┌──
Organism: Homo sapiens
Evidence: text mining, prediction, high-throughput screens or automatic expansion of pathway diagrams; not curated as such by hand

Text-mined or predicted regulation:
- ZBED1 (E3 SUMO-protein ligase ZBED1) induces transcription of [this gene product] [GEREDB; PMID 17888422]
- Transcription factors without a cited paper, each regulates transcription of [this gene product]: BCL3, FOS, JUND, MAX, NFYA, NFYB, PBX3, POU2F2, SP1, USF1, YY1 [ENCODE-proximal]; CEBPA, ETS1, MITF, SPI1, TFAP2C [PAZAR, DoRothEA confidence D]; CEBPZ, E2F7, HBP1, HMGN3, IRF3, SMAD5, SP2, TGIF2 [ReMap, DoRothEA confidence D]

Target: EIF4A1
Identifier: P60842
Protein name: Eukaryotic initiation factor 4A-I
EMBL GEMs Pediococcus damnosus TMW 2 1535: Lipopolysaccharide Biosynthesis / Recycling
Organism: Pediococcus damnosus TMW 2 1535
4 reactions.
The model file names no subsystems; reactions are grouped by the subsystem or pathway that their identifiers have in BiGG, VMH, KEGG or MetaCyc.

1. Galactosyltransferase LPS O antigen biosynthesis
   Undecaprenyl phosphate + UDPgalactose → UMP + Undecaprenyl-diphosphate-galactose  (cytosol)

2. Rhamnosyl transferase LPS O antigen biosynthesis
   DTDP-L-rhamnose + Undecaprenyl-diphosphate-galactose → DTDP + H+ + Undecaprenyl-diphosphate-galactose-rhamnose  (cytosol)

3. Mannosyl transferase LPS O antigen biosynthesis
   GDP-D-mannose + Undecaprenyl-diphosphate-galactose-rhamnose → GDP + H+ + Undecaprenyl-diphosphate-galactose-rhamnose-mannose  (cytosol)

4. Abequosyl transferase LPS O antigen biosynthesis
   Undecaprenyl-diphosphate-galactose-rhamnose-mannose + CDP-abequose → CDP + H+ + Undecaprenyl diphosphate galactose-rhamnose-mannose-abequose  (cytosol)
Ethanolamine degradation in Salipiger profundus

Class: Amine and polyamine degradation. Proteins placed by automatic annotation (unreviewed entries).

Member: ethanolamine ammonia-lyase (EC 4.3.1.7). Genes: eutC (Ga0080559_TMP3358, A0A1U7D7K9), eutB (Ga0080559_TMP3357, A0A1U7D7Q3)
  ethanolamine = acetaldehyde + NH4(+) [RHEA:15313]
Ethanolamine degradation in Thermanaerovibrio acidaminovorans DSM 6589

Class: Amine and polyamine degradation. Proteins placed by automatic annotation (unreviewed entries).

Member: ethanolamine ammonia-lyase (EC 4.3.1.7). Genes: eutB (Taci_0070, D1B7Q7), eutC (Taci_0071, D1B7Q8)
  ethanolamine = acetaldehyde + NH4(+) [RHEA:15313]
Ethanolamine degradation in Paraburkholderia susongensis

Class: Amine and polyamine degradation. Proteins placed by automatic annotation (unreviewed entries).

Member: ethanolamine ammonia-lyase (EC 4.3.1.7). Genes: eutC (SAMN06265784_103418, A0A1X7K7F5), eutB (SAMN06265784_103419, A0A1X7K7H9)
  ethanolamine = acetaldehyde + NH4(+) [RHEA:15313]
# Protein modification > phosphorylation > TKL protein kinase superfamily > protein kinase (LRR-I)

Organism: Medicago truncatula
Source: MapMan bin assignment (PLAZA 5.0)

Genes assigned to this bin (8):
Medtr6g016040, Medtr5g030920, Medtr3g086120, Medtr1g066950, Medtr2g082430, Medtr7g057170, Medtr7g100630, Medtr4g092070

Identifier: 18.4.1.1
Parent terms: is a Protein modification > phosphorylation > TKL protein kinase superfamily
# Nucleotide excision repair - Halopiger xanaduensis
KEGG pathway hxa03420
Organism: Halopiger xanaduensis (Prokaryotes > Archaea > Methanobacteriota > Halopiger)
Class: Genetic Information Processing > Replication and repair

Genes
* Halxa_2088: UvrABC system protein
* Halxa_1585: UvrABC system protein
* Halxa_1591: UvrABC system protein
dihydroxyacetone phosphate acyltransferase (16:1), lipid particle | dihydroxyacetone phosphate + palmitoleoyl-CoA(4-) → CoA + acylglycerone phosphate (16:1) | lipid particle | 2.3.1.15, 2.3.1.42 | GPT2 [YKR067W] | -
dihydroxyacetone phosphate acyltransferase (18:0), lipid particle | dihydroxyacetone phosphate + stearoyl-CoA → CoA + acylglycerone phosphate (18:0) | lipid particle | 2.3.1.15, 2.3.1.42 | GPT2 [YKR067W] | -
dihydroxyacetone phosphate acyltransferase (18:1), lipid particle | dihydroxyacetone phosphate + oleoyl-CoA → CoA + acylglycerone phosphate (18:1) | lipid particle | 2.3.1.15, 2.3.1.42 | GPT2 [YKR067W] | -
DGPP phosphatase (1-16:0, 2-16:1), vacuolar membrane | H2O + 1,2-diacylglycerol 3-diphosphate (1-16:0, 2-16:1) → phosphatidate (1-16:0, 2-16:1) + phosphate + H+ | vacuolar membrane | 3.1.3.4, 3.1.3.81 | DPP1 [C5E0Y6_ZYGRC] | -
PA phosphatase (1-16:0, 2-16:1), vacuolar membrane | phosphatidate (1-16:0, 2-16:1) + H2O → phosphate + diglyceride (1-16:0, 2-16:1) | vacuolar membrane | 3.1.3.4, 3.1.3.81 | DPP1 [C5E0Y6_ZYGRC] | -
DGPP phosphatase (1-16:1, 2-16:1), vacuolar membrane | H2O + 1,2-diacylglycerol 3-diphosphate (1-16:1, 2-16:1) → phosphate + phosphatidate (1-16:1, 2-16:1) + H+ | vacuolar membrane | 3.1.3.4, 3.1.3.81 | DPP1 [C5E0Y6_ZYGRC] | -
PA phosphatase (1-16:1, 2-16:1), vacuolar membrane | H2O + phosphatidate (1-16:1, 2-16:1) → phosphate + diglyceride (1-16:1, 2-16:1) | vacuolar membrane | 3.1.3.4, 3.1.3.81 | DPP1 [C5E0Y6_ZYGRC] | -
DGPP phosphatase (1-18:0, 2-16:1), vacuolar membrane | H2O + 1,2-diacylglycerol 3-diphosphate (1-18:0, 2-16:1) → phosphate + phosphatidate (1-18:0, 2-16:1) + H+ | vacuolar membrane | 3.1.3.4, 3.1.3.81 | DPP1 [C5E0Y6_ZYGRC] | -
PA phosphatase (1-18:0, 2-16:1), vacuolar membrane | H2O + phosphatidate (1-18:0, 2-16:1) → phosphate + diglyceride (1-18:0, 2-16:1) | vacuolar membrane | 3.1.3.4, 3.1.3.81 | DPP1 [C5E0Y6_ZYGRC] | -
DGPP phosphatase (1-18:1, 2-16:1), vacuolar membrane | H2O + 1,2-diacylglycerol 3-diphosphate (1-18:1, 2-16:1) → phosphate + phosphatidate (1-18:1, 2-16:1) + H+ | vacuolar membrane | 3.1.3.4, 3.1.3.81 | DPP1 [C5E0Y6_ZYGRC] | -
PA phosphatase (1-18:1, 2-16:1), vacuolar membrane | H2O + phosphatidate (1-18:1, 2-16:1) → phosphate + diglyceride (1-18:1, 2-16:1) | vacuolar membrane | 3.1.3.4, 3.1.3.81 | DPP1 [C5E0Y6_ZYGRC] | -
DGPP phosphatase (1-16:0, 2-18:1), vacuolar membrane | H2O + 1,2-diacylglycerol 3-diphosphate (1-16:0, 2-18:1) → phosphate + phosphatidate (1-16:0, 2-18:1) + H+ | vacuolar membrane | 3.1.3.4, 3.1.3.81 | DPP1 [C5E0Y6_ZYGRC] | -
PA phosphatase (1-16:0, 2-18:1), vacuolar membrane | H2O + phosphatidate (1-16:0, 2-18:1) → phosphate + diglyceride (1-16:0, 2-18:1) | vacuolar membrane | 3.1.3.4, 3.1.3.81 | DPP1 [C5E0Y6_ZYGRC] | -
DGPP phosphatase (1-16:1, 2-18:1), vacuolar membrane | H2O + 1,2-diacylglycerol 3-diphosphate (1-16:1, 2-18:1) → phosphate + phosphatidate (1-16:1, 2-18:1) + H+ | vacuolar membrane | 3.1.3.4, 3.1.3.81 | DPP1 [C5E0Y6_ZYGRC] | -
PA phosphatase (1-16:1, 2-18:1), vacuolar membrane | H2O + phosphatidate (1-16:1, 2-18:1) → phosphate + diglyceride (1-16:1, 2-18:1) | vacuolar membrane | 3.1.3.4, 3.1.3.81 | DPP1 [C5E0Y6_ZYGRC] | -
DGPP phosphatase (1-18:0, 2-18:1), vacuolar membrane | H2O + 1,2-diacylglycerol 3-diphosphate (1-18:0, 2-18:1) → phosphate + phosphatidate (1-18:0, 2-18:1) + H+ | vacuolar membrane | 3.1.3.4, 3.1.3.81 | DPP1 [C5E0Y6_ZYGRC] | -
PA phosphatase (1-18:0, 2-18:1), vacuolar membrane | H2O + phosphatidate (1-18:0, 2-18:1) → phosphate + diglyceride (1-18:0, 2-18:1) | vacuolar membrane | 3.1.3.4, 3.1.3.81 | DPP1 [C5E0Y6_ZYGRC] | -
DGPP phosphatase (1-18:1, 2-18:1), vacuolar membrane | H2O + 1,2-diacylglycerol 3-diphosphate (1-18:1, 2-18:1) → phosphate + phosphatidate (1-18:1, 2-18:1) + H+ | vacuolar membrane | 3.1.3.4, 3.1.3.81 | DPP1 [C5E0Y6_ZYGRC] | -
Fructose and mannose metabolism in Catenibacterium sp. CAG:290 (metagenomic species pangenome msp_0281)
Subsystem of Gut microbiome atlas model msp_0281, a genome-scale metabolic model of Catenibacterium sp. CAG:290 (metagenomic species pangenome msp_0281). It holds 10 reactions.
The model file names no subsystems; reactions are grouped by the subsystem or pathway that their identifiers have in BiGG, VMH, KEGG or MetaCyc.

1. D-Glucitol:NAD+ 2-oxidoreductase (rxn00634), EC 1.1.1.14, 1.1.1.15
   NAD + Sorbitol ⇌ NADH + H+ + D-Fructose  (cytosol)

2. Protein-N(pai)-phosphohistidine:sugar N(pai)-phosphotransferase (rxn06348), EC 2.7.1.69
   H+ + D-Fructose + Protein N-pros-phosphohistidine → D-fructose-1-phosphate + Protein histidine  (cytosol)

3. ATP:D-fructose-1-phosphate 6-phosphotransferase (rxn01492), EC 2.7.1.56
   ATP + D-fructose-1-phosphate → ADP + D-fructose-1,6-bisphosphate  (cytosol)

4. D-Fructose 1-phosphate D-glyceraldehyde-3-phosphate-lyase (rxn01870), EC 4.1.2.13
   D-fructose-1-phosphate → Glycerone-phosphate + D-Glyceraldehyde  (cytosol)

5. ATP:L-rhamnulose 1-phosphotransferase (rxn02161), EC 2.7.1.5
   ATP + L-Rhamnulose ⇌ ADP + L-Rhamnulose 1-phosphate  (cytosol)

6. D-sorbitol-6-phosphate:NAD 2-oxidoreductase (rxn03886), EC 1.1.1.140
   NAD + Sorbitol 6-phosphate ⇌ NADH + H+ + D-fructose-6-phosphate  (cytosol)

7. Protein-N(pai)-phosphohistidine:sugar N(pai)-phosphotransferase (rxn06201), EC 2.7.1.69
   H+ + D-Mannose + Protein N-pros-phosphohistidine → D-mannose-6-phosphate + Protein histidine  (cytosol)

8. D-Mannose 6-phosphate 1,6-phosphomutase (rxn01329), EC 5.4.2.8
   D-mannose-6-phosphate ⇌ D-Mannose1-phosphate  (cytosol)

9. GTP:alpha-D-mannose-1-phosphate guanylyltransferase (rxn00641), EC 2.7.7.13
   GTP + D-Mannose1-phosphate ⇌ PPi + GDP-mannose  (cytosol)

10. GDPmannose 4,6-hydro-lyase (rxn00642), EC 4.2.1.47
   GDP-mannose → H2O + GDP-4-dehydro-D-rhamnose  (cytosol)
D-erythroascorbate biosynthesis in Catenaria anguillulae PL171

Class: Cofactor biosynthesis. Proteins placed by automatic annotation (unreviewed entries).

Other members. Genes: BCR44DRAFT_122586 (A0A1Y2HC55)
└──
### What the task requires
Print exactly the lines that run from the line containing "D-erythroascorbate biosynthesis in" to the end of the data, both ends included.

### Output for this exercise
D-erythroascorbate biosynthesis in Catenaria anguillulae PL171

Class: Cofactor biosynthesis. Proteins placed by automatic annotation (unreviewed entries).

Other members. Genes: BCR44DRAFT_122586 (A0A1Y2HC55)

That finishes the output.